▶ What you should do
All lines that hold the string "metabolism" should be copied. Find them in the listing below.

▶ Records shown
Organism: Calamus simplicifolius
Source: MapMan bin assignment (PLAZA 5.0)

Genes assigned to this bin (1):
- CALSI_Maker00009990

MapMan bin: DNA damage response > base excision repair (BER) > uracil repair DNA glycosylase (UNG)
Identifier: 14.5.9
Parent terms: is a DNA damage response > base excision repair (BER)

==

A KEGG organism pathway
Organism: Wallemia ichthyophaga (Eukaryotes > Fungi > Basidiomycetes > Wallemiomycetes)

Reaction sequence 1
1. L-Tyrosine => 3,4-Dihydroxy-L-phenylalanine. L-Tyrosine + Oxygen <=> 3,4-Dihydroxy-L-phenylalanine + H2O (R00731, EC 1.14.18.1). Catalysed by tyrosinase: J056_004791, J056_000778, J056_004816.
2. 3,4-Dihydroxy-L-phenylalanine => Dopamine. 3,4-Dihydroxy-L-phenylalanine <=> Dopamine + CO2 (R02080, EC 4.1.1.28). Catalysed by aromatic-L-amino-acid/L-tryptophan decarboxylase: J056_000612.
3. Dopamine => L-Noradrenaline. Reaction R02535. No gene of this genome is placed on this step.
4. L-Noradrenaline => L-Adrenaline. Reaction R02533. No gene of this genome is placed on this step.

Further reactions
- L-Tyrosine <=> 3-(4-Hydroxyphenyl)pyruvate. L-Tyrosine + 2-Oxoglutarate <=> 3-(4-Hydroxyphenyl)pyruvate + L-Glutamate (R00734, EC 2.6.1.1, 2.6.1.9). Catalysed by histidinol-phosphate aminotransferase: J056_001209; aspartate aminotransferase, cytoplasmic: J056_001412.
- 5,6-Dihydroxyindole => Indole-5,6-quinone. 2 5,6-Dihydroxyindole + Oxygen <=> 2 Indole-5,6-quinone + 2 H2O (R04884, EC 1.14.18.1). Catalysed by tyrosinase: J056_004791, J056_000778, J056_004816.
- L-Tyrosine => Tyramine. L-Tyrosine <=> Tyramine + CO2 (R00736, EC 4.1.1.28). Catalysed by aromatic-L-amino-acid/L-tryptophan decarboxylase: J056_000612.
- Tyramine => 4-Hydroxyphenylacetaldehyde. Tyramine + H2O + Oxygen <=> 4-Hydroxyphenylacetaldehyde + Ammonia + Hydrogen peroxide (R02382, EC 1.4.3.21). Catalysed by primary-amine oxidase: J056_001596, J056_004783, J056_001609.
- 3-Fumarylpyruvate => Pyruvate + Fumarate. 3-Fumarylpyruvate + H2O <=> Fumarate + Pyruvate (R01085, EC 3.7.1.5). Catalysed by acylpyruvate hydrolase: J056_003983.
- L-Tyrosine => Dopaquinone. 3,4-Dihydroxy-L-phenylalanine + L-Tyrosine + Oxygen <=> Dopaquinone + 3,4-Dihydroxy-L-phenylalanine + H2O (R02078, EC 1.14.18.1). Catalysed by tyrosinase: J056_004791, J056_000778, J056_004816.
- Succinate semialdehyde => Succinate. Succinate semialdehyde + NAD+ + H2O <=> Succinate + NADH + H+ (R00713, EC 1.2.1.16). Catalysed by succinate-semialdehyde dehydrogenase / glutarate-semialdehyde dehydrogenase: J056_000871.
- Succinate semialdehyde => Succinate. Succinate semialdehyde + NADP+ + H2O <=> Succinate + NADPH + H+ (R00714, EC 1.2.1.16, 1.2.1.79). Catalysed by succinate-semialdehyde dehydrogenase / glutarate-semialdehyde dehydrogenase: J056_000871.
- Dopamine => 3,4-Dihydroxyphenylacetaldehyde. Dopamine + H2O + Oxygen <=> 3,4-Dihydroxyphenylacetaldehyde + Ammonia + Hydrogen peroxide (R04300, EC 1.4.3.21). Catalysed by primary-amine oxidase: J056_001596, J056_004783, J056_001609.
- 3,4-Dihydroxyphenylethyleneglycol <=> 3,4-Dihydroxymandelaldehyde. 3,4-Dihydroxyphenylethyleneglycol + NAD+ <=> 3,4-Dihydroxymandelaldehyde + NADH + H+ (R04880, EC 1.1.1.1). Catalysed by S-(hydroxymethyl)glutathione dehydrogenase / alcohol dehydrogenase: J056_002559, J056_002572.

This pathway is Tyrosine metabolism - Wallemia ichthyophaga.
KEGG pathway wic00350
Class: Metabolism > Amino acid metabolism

* * *

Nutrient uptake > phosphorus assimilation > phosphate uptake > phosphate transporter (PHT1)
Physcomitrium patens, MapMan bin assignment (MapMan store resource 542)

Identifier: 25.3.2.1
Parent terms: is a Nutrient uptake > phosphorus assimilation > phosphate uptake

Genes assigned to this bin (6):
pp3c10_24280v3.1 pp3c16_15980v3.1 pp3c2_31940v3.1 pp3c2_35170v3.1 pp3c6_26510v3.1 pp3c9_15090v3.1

▶ Written answer
This pathway is Tyrosine metabolism - Wallemia ichthyophaga.
Class: Metabolism > Amino acid metabolism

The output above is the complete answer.